- **What the task asks**
The answer should consist of each line from the data below that includes "apoptosis".

- **Supplied information**
Organism: Homo sapiens
Source: CollecTRI2
Regulator class: candidate transcription cofactor
Content: signed links from curated resources and from text mining of abstracts (ExTRI2); counts in brackets are statements of an increase or a decrease

Activated targets (50):
- IL6 (interleukin 6): ExTRI2; PMID 21831037
- TNFRSF10B (TNF receptor superfamily member 10b): ExTRI2 (7 up, 0 down); PMID 22848091, 21044953
- FOS (Fos proto-oncogene, AP-1 transcription factor subunit): ExTRI2 (7 up, 0 down); PMID 31018569, 9770464, 10716983, 30361264, 24031026
- BCL2 (BCL2 apoptosis regulator): ExTRI2; PMID 35380709
- PDPK1 (3-phosphoinositide dependent protein kinase 1): ExTRI2 (2 up, 0 down); PMID 10856237
- SOD2 (superoxide dismutase 2): ExTRI2; PMID 21831037
- GATA4 (GATA binding protein 4): ExTRI2; PMID 22227582
- NUP98 (nucleoporin 98 and 96 precursor): ExTRI2; PMID 36508477
- LCP1 (lymphocyte cytosolic protein 1): ExTRI2; PMID 26631483
- ATF4 (activating transcription factor 4): ExTRI2; PMID 33396632, 15109498
- PTK2 (protein tyrosine kinase 2): ExTRI2; PMID 27535706
- PLK1 (polo like kinase 1): ExTRI2; PMID 17452529
- NOTCH4 (notch receptor 4): ExTRI2 (2 up, 0 down); PMID 23593654
- GLI2 (GLI family zinc finger 2): ExTRI2; PMID 23208494
- RET (ret proto-oncogene): ExTRI2; PMID 37059179
- EGR1 (early growth response 1): ExTRI2; PMID 15025565
- MCL1 (MCL1 apoptosis regulator, BCL2 family member): ExTRI2 (2 up, 0 down); PMID 35380709, 23012246
- IL17A (interleukin 17A): ExTRI2; PMID 25368387
- CREB1 (cAMP responsive element binding protein 1): ExTRI2 (4 up, 2 down); PMID 12796492, 23608533, 37149146, 27535706, 36516759, 10716983
- ATF1 (activating transcription factor 1): ExTRI2 (3 up, 0 down); PMID 21098035, 30942462, 24031026
- CD44 (CD44 molecule (IN blood group)): ExTRI2 (2 up, 0 down); PMID 22674792
- CDC25B (cell division cycle 25B): ExTRI2; PMID 17452529
- SLC9A1 (solute carrier family 9 member A1): ExTRI2 (3 up, 0 down); PMID 30377223
- CCNB2 (cyclin B2): ExTRI2; PMID 17452529
- IRF4 (interferon regulatory factor 4): ExTRI2; PMID 25395420
- NUP214 (nucleoporin 214): ExTRI2; PMID 36508477
- AKT1 (AKT serine/threonine kinase 1): ExTRI2 (3 up, 0 down); PMID 15107468
- MEF2C (myocyte enhancer factor 2C): ExTRI2 (3 up, 0 down); PMID 17630987
- ISG15 (ISG15 ubiquitin like modifier): ExTRI2; PMID 36684450
- SNAI2 (snail family transcriptional repressor 2): ExTRI2 (2 up, 0 down); PMID 33053534
- SRC (SRC proto-oncogene, non-receptor tyrosine kinase): ExTRI2; PMID 27535706
- GPLD1 (glycosylphosphatidylinositol specific phospholipase D1): ExTRI2; PMID 18550821
- CCNB1 (cyclin B1): ExTRI2; PMID 17452529
- ESR1 (estrogen receptor 1): ExTRI2 (3 up, 0 down); PMID 32697984, 11432835, 6554916
- STAT3 (signal transducer and activator of transcription 3): ExTRI2 (2 up, 0 down); PMID 12562765, 27535706
- SOX8 (SRY-box transcription factor 8): ExTRI2 (7 up, 0 down); PMID 36775476, 34373588
- EPHA2 (EPH receptor A2): ExTRI2; PMID 27132626, 37059179
- ELK1 (ETS transcription factor ELK1): ExTRI2; PMID 10716983
- NFATC4 (nuclear factor of activated T cells 4): ExTRI2; PMID 17213202
- PTGS2 (prostaglandin-endoperoxide synthase 2): ExTRI2 (3 up, 0 down); PMID 15738002, 28409880
- GPT2 (glutamic--pyruvic transaminase 2): ExTRI2; PMID 27321283
- KLK3 (kallikrein related peptidase 3): ExTRI2 (3 up, 0 down); PMID 15833840
- IFNG (interferon gamma): ExTRI2 (2 up, 0 down); PMID 29133416
- EIF2AK2 (eukaryotic translation initiation factor 2 alpha kinase 2): ExTRI2 (3 up, 0 down); PMID 17404396, 19129453, 21385567
- CCND1 (cyclin D1): ExTRI2 (5 up, 0 down); PMID 36210843, 18775331, 21831037, 23329845
- DDIT3 (DNA damage inducible transcript 3): ExTRI2; PMID 21044953
- FSCN1 (fascin actin-bundling protein 1): ExTRI2; PMID 27535706
- PLD1 (phospholipase D1): ExTRI2 (2 up, 0 down); PMID 18550821, 24336713, 20074053
- MXD1 (MAX dimerization protein 1): ExTRI2; PMID 26112905
- MYC (MYC proto-oncogene, bHLH transcription factor): ExTRI2 (2 up, 0 down); PMID 25395420, 35328342, 23012246

Repressed targets (16):
- HSF1 (heat shock transcription factor 1): ExTRI2 (0 up, 2 down); PMID 11189448
- YBX1 (Y-box binding protein 1): ExTRI2 (2 up, 1 down); PMID 19036157, 37149146, 20844753
- CD247 (CD247 molecule): ExTRI2; PMID 29563609
- HTR2A (5-hydroxytryptamine receptor 2A): ExTRI2 (0 up, 2 down); PMID 19103592, 20136148
- GSK3B (glycogen synthase kinase 3 beta): ExTRI2; PMID 24055036
- RUNX2 (RUNX family transcription factor 2): ExTRI2 (1 up, 1 down); PMID 29308510
- GRIA2 (glutamate ionotropic receptor AMPA type subunit 2): ExTRI2 (0 up, 3 down); PMID 23389038, 21116650
- BMP2 (bone morphogenetic protein 2): ExTRI2 (1 up, 1 down); PMID 29308510
- CASP3 (caspase 3): ExTRI2 (1 up, 1 down); PMID 15107468, 24055036
- ADGRE1 (adhesion G protein-coupled receptor E1): ExTRI2; PMID 29563609
- MAP3K5 (mitogen-activated protein kinase kinase kinase 5): ExTRI2 (0 up, 2 down); PMID 23608533
- MAPK1 (mitogen-activated protein kinase 1): ExTRI2; PMID 35694820
- PGR (progesterone receptor): ExTRI2; PMID 27852068
- CRBN (cereblon): ExTRI2; PMID 35380709
- EPHB1 (EPH receptor B1): ExTRI2 (0 up, 2 down); PMID 17663748
- BGLAP (bone gamma-carboxyglutamate protein): ExTRI2 (1 up, 1 down); PMID 29308510

Targets with no sign in the literature, given a positive sign by the database's default rules (21):
- CASP8 (caspase 8): ExTRI2; PMID 21183680
- CDH1 (cadherin 1): ExTRI2; PMID 26253302
- CDH2 (cadherin 2): ExTRI2; PMID 26253302
- CKAP2 (cytoskeleton associated protein 2): ExTRI2; PMID 25189355
- DLG3 (discs large MAGUK scaffold protein 3): ExTRI2; PMID 10644430
- FGFR1 (fibroblast growth factor receptor 1): ExTRI2; PMID 24141780
- FGFR2 (fibroblast growth factor receptor 2): ExTRI2; PMID 27476168
- ING3 (inhibitor of growth family member 3): ExTRI2; PMID 25189355, 23608533
- JUN (Jun proto-oncogene, AP-1 transcription factor subunit): ExTRI2; PMID 24031026
- KRT16 (keratin 16): ExTRI2; PMID 35022570
- LY6D (lymphocyte antigen 6 family member D): ExTRI2; PMID 35022570
- MTOR (mechanistic target of rapamycin kinase): ExTRI2; PMID 35328342
- NLRP1 (NLR family pyrin domain containing 1): ExTRI2; PMID 33396632
- PEA15 (proliferation and apoptosis adaptor protein 15): ExTRI2; PMID 12796492
- PSAT1 (phosphoserine aminotransferase 1): ExTRI2; PMID 33574926
- PTK6 (protein tyrosine kinase 6): ExTRI2; PMID 23608533, 25189355
- SLC9A3 (solute carrier family 9 member A3): ExTRI2; PMID 25855080, 25972453
- SNAI1 (snail family transcriptional repressor 1): ExTRI2; PMID 26253302
- STK33 (serine/threonine kinase 33): ExTRI2; PMID 35328342
- TP53 (tumor protein p53): ExTRI2; PMID 15867353
- VIM (vimentin): ExTRI2; PMID 26253302

Regulator: RPS6KA3 (ribosomal protein S6 kinase A3)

- **Response**
- BCL2 (BCL2 apoptosis regulator): ExTRI2; PMID 35380709
- MCL1 (MCL1 apoptosis regulator, BCL2 family member): ExTRI2 (2 up, 0 down); PMID 35380709, 23012246
- PEA15 (proliferation and apoptosis adaptor protein 15): ExTRI2; PMID 12796492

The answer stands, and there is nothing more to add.